Lugnut liked to face-surf. This genius way of passing time and traversing carpets or lawns consists of getting a bit of a running start, maybe two steps, and then letting his front legs literally collapse beneath him, slamming his cheek and muzzle down into the carpet or grass. His back legs never stop moving, and he plows his schnoz along the ground, driving his back legs like a motor, tail whirling madly with delight.
He usually ends a run across the carpet or lawn by kicking his back legs out so that his muscular body whumps the ground and he can twist and wriggle onto his back, teeth bared in happiness, tongue gravity-yanked out the side of his mouth and flopping merrily on the ground next to his eye.
Then: Intermission.
He just freezes. It is as if the joy of a good face-surf is almost too much to bear, like 'how can life be so good and generous that I am able to rip my face across the carpet whenever I want? Can this glory be real?'
In order for his dog brain to run through these thoughts of a just and loving world, nothing else can be happening. So he stops.
Pin legs straight in the air, taut pit bull body torqued slightly from his last wriggle, one earn hanging open and the other draped across his face, he freezes, just a ball of potential energy, black fur, and rawhide breath.
The whole world stops with him. It is his prayer, his tithe, his acknowledgment of life's great glory.
One second, maybe three. Frozen In place on the ground, one back leg lolling
Slightly to the side.
And then it is over, and he has leaped to his feet, spun around, and is preparing for the next pass. Seeking that joy and knowing he will find it.

2. Nectarines

3. Mob-rules harmony.
Though this happens with any number of genres or bands, I will use Iron Maiden. One of their biggest hits, 'Aces High,' has a moment near the end where the lead singer takes his voice to it's highest place. The second half of the last time he says 'high' is a triumphant screaming wail at the thrill of music.
And, when you go to a concert, you and fifteen thousand or so of your closest friends are invited to sing along, to stretch your throat muscles and reach for that same impossibly high-note with him.
And you do.
At the crucial moment, Bruce Dickinson rips the mic away from his own mouth and points it at you, the mob. You know it is coming, many of you have been trying to control your breathing since the last verse because you wanted to get it right.
And when fifteen thousand fans all reach for that same lofty perch on the treble clef, an amazing thing happens: they get there.
Despite the fact that it is almost scientifically impossible for you all to be anywhere near the actual note, the fact that you are all wailing together, spread out over the floor and seats of a hockey arena or amphitheater, and the final product, aided by the lead singer hitting the note as he should, is a tsunami of guttural falsetto and adrenalized roaring that, in the aggregate, combine to BE the note you all sought.
In screaming together, in socialist howling, you achieve the impossible. You are all, for that one glorious second, the lead singer of the band. A smashing cloud of sound rises above the stage, the fans, the lights and the lasers, and becomes an aural manifestation of the power of music, the communal dream made real. You are rock and roll.

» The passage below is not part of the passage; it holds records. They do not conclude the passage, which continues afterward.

A compound

Properties:
Formula: C32H43N5O5. CH4SO3
Exact mass: 673.3145
Mol weight: 673.82

The compound described above: Dihydro-alpha-ergocryptine mesylate
KEGG compound C13167
Also called: 9,10alpha-Dihydro-12'-hydroxy-5'alpha-isobutyl-2'-isopropylergotaman-3',6',18-trione monomethanesulphonate

Cross-references:
CAS: 14271-05-7
PubChem: 585231
ChEBI: 31487
NIKKAJI: J220.476B
Organism: Homo sapiens

Regulation collected from pathway and interaction resources:
- SRC (Proto-oncogene tyrosine-protein kinase Src) activates [this gene product] [Adhesome, Cui2007, DOMINO, HINT, HPRD, IntAct, Lit-BM-17, PhosphoPoint, REACH, SPIKE, Sparser, Wang; PMID 9819391, 16636290, 17474147, 24957964]
- ARF1 (ADP-ribosylation factor 1) inhibits [this gene product] [Adhesome, HINT, HPRD, SPIKE; PMID 11773070, 16223492, 16332543]
- HCK (Tyrosine-protein kinase HCK) acts on [this gene product] [DOMINO, HINT, HPRD, IntAct, Lit-BM-17, PhosphoPoint, SPIKE; PMID 16636290, 12029088, 17145710]
- PTK2 (Focal adhesion kinase 1) activates [this gene product] [Adhesome, Cui2007, HINT, HPRD, PhosphoPoint, Wang; PMID 12058076, 18786926]
- PTK2B (Protein-tyrosine kinase 2-beta) activates (majority of sources) or inhibits [this gene product] [Adhesome, HPRD, SIGNOR, Wang, iPTMnet, phosphoELM; PMID 12771146]
- Signalling regulators without a cited paper, each activates [this gene product]: AR [Cui2007, Wang]
- FOXP3 (Forkhead box protein P3) regulates transcription of [this gene product] [HTRIdb; PMID 20554955]
- hsa-miR-203a-3p targets the mRNA of [this gene product] [miRTarBase; PMID 24682952]
- Phosphorylation at Tyr323 by PTK2B [SIGNOR; PMID 12771146]
- Phosphorylation at Tyr767 by PTK2B [SIGNOR; PMID 12771146]
- Binding partners, no direction known: ABL1 [DOMINO, SPIKE; PMID 17474147]; CBL [HPRD, SPIKE; PMID 17255943]; CRK [DOMINO, HINT, IntAct, Lit-BM-17, SPIKE; PMID 17474147, 15719014, 33961781, 9819391, 19380743]; CTTN [Adhesome, DOMINO, HINT, IntAct, LMPID, Lit-BM-17, SPIKE, Wang; PMID 16636290, 15719014, 17255943, 12672817, 17893324]; EEF1A1 [Cui2007, Wang]; FYN [DOMINO, HINT, IntAct, Lit-BM-17, SPIKE; PMID 16636290, 17474147]; GRB2 [DOMINO, HINT, IntAct, Lit-BM-17, SPIKE; PMID 17474147, 21706016, 33961781, 20936779, 21988832, 19380743]; NCK1 [DOMINO, HINT, IntAct, Lit-BM-17, SPIKE; PMID 16636290, 17474147]; PACSIN2 [DOMINO, Lit-BM-17; PMID 16636290, 19041431]; PIK3R1 [DOMINO, SPIKE; PMID 17474147]; PLCG1 [DOMINO, InnateDB, IntAct, Lit-BM-17, SPIKE; PMID 17474147]; PXN [Adhesome, BioGRID, DOMINO, HINT, HPRD, Wang; PMID 12149250, 16636290]; REPS2 [Cui2007, HPRD, NetPath, Wang; PMID 12149250]; SH3KBP1 [Adhesome, CancerCellMap, Cui2007, ELM, HINT, HPRD, IntAct, NetPath, SPIKE, Wang; PMID 15090612, 17255943, 33961781, 15719014]

Intercellular roles and location: intracellular
NetPath pathways: Epidermal growth factor receptor (EGFR)

Target: ASAP1
Identifier: Q9ULH1
Protein name: Arf-GAP with SH3 domain, ANK repeat and PH domain-containing protein 1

4. The smell of hot pavement after the first wash of rain.

5. If I am on the couch, convalescing (which, I have learned comes from the Latin for 'watching Tour de France Coverage on DVR'), and N is in the bed, working, we can pretty much see each other down the hall whenever we look. And there are many many times when we look up in time to see the other looking up just then, too.

No words needed. Maybe a small wave, maybe the frozen stance of a head not running away, maybe just two seconds out of a day.

And then we're back to whatever were were doing, but stronger.


So there you have it: a bunch of good stuff.